The problem: Sort through the data and copy the lines holding the word "genome".

Records drawn from a dataset:

A KEGG organism pathway
Organism: Caulobacter henricii (Prokaryotes > Bacteria > Alphaproteobacteria > Caulobacter)

Reaction sequence 1
Step 1: Pyruvate => (S)-2-Acetolactate. (S)-2-Acetolactate + CO2 <=> 2 Pyruvate (R00226, EC 2.2.1.6). Catalysed by acetolactate synthase I/II/III large subunit: AQ619_01640, AQ619_11815; acetolactate synthase I/III small subunit: AQ619_11820.
Step 2: (S)-2-Acetolactate <=> 3-Hydroxy-3-methyl-2-oxobutanoic acid (R05071, EC 1.1.1.86). Catalysed by ketol-acid reductoisomerase: AQ619_11920.
Step 3: 3-Hydroxy-3-methyl-2-oxobutanoic acid <=> (R)-2,3-Dihydroxy-3-methylbutanoate. (R)-2,3-Dihydroxy-3-methylbutanoate + NADP+ <=> 3-Hydroxy-3-methyl-2-oxobutanoic acid + NADPH + H+ (R04440, EC 1.1.1.86). Catalysed by ketol-acid reductoisomerase: AQ619_11920.
Alternative to steps 2-3: (S)-2-Acetolactate => (R)-2,3-Dihydroxy-3-methylbutanoate. (R)-2,3-Dihydroxy-3-methylbutanoate + NADP+ <=> (S)-2-Acetolactate + NADPH + H+ (R04439, EC 1.1.1.86). Catalysed by ketol-acid reductoisomerase: AQ619_11920.
Step 4: (R)-2,3-Dihydroxy-3-methylbutanoate => 3-Methyl-2-oxobutanoic acid. (R)-2,3-Dihydroxy-3-methylbutanoate <=> 3-Methyl-2-oxobutanoic acid + H2O (R04441, EC 4.2.1.9). Catalysed by dihydroxy-acid dehydratase: AQ619_11375.
Step 5: 3-Methyl-2-oxobutanoic acid => L-Valine. L-Valine + 2-Oxoglutarate <=> 3-Methyl-2-oxobutanoic acid + L-Glutamate (R01214, EC 2.6.1.42). Catalysed by branched-chain amino acid aminotransferase: AQ619_05060.
Step 6: New starting compound: 2-Oxobutanoate => (S)-2-Aceto-2-hydroxybutanoate. Pyruvate + 2-Oxobutanoate <=> (S)-2-Aceto-2-hydroxybutanoate + CO2 (R08648, EC 2.2.1.6). Catalysed by acetolactate synthase I/II/III large subunit: AQ619_01640, AQ619_11815; acetolactate synthase I/III small subunit: AQ619_11820.
Step 7: (S)-2-Aceto-2-hydroxybutanoate <=> (R)-3-Hydroxy-3-methyl-2-oxopentanoate (R05069, EC 1.1.1.86). Catalysed by ketol-acid reductoisomerase: AQ619_11920.
Step 8: (R)-3-Hydroxy-3-methyl-2-oxopentanoate <=> (R)-2,3-Dihydroxy-3-methylpentanoate. (R)-2,3-Dihydroxy-3-methylpentanoate + NADP+ <=> (R)-3-Hydroxy-3-methyl-2-oxopentanoate + NADPH + H+ (R05068, EC 1.1.1.86). Catalysed by ketol-acid reductoisomerase: AQ619_11920.
Step 9: (R)-2,3-Dihydroxy-3-methylpentanoate => (S)-3-Methyl-2-oxopentanoic acid. (R)-2,3-Dihydroxy-3-methylpentanoate <=> (S)-3-Methyl-2-oxopentanoic acid + H2O (R05070, EC 4.2.1.9). Catalysed by dihydroxy-acid dehydratase: AQ619_11375.
Step 10: (S)-3-Methyl-2-oxopentanoic acid => L-Isoleucine. L-Isoleucine + 2-Oxoglutarate <=> (S)-3-Methyl-2-oxopentanoic acid + L-Glutamate (R02199, EC 2.6.1.42). Catalysed by branched-chain amino acid aminotransferase: AQ619_05060.

Reaction sequence 2
Step 1: Pyruvate => (R)-2-Methylmalate. Reaction R07399. No gene of this genome is placed on this step.
Step 2: (R)-2-Methylmalate => 2-Methylmaleate. (R)-2-Methylmalate <=> 2-Methylmaleate + H2O (R03896, EC 4.2.1.35). Catalysed by 3-isopropylmalate/(R)-2-methylmalate dehydratase large subunit: AQ619_00720; 3-isopropylmalate/(R)-2-methylmalate dehydratase small subunit: AQ619_00725.
Step 3: 2-Methylmaleate => D-erythro-3-Methylmalate. 2-Methylmaleate + H2O <=> D-erythro-3-Methylmalate (R03898, EC 4.2.1.35). Catalysed by 3-isopropylmalate/(R)-2-methylmalate dehydratase large subunit: AQ619_00720; 3-isopropylmalate/(R)-2-methylmalate dehydratase small subunit: AQ619_00725.
Step 4: D-erythro-3-Methylmalate => 2-Oxobutanoate. 2-Oxobutanoate + CO2 + NADH + H+ <=> D-erythro-3-Methylmalate + NAD+ (R00994, EC 1.1.1.85). Catalysed by 3-isopropylmalate dehydrogenase: AQ619_00735.

Reaction sequence 3
Step 1: 3-Methyl-2-oxobutanoic acid + Acetyl-CoA => alpha-Isopropylmalate. Reaction R01213. No gene of this genome is placed on this step.
Step 2: alpha-Isopropylmalate <=> (2R,3S)-3-Isopropylmalate. alpha-Isopropylmalate <=> 2-Isopropylmaleate + H2O (R03968, EC 4.2.1.33). Catalysed by 3-isopropylmalate/(R)-2-methylmalate dehydratase large subunit: AQ619_00720; 3-isopropylmalate/(R)-2-methylmalate dehydratase small subunit: AQ619_00725. Then: (2R,3S)-3-Isopropylmalate <=> 2-Isopropylmaleate + H2O (R04001, EC 4.2.1.33). Catalysed by 3-isopropylmalate/(R)-2-methylmalate dehydratase large subunit: AQ619_00720; 3-isopropylmalate/(R)-2-methylmalate dehydratase small subunit: AQ619_00725.
Step 3: (2R,3S)-3-Isopropylmalate => 4-Methyl-2-oxopentanoate. (2R,3S)-3-Isopropylmalate + NAD+ <=> (2S)-2-Isopropyl-3-oxosuccinate + NADH + H+ (R04426, EC 1.1.1.85). Catalysed by 3-isopropylmalate dehydrogenase: AQ619_00735. Then: 4-Methyl-2-oxopentanoate + CO2 <=> (2S)-2-Isopropyl-3-oxosuccinate (R01652). Non-enzymatic.

Further reactions
L-Threonine => 2-Oxobutanoate. L-Threonine <=> 2-Oxobutanoate + Ammonia (R00996, EC 4.3.1.19). Catalysed by threonine dehydratase: AQ619_17295.
3-Methyl-2-oxobutanoic acid => L-Valine. L-Valine + H2O + NAD+ <=> 3-Methyl-2-oxobutanoic acid + Ammonia + NADH + H+ (R01434, EC 1.4.1.9). Catalysed by leucine dehydrogenase: AQ619_11695.
(S)-3-Methyl-2-oxopentanoic acid => L-Isoleucine. L-Isoleucine + NAD+ + H2O <=> (S)-3-Methyl-2-oxopentanoic acid + Ammonia + NADH + H+ (R02196, EC 1.4.1.9). Catalysed by leucine dehydrogenase: AQ619_11695.
L-Leucine <=> 4-Methyl-2-oxopentanoate. L-Leucine + H2O + NAD+ <=> 4-Methyl-2-oxopentanoate + Ammonia + NADH + H+ (R01088, EC 1.4.1.9). Catalysed by leucine dehydrogenase: AQ619_11695.
L-Leucine <=> 4-Methyl-2-oxopentanoate. L-Leucine + 2-Oxoglutarate <=> 4-Methyl-2-oxopentanoate + L-Glutamate (R01090, EC 2.6.1.42). Catalysed by branched-chain amino acid aminotransferase: AQ619_05060.

Name of this pathway: Valine, leucine and isoleucine biosynthesis - Caulobacter henricii
KEGG pathway chq00290
Class: Metabolism > Amino acid metabolism

Modules complete in this genome
Valine/isoleucine biosynthesis, pyruvate => valine / 2-oxobutanoate => isoleucine (M00019)
Isoleucine biosynthesis, threonine => 2-oxobutanoate => isoleucine (M00570)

Solution below:
Step 1: Pyruvate => (R)-2-Methylmalate. Reaction R07399. No gene of this genome is placed on this step.
Step 1: 3-Methyl-2-oxobutanoic acid + Acetyl-CoA => alpha-Isopropylmalate. Reaction R01213. No gene of this genome is placed on this step.
Modules complete in this genome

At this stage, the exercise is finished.